[Dataset records]
BEGIN

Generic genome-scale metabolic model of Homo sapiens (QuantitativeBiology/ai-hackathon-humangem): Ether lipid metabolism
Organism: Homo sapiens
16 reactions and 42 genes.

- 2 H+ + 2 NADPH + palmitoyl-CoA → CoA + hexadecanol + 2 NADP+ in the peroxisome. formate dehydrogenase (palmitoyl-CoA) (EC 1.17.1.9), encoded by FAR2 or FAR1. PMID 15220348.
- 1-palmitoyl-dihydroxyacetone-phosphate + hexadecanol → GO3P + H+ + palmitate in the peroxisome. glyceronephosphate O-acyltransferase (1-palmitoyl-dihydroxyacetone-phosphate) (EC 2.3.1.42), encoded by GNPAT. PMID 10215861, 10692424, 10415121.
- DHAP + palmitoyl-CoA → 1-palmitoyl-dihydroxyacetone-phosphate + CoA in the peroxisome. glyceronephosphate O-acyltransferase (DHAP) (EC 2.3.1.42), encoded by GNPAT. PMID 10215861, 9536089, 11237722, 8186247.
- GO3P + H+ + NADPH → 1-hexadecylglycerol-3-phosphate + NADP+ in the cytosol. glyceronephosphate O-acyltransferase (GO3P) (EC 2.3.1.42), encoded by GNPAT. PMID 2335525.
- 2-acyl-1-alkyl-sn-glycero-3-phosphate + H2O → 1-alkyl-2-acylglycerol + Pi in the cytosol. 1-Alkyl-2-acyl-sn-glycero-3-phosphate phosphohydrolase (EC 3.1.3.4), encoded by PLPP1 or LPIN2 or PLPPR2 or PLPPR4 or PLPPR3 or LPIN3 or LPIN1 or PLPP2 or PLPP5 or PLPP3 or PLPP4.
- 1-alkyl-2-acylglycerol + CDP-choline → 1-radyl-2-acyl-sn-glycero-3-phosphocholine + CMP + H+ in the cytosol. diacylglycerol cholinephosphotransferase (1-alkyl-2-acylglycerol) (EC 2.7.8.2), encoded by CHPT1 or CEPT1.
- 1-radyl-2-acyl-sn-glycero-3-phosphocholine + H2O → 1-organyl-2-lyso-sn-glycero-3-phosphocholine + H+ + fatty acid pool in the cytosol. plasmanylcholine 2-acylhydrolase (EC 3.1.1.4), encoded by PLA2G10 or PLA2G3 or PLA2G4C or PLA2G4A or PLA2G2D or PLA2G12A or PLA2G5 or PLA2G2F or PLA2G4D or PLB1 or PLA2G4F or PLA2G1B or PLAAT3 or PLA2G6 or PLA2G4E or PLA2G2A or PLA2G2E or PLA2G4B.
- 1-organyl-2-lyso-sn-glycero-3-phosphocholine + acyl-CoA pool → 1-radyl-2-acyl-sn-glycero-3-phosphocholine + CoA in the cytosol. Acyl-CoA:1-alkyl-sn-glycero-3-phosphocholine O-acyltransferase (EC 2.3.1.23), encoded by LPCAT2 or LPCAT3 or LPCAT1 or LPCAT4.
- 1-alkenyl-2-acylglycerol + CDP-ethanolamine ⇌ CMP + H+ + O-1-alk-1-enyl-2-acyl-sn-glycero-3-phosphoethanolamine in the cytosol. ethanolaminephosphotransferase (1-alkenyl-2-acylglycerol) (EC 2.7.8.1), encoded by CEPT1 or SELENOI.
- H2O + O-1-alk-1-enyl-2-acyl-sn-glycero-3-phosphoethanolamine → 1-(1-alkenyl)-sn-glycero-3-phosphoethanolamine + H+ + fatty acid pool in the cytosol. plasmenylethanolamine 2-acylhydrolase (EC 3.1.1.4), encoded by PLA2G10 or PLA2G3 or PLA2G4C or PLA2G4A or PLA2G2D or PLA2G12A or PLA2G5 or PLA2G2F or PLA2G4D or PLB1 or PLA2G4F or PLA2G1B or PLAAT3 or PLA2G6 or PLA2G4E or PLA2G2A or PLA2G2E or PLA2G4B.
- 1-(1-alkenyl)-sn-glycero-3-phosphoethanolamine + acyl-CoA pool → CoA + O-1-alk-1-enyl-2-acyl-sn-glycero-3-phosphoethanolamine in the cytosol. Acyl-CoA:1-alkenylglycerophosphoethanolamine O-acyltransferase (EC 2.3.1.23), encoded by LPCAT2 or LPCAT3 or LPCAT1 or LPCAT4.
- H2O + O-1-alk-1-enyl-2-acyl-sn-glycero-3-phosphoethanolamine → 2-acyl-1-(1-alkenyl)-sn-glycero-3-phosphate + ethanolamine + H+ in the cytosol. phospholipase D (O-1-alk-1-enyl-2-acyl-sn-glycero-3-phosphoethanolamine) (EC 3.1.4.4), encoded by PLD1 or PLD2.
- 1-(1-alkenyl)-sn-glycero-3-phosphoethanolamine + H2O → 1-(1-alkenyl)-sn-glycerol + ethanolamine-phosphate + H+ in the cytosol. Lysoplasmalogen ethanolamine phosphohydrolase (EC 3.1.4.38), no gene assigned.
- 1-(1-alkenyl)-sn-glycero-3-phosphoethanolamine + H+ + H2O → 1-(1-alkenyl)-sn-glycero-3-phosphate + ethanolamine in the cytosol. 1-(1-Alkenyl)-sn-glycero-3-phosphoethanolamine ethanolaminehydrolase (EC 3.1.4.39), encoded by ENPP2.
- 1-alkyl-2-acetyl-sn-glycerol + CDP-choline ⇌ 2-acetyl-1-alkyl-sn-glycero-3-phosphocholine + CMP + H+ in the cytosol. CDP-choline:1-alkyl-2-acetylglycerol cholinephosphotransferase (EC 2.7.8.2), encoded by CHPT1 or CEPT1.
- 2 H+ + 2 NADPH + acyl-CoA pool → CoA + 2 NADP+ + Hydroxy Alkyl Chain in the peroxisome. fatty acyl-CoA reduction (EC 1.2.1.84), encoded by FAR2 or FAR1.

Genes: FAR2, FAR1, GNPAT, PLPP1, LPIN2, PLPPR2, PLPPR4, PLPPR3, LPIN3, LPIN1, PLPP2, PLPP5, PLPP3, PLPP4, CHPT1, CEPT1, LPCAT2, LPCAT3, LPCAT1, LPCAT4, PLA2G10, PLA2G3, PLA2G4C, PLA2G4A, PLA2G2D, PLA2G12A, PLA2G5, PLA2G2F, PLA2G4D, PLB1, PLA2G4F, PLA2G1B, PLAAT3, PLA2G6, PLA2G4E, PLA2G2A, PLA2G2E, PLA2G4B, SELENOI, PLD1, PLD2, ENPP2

END

→ PROBLEM REQUIREMENTS
Looking back at the data above, tally each line that includes the word "hexadecanol", then answer with the total alone.

→ EXERCISE ANSWER
2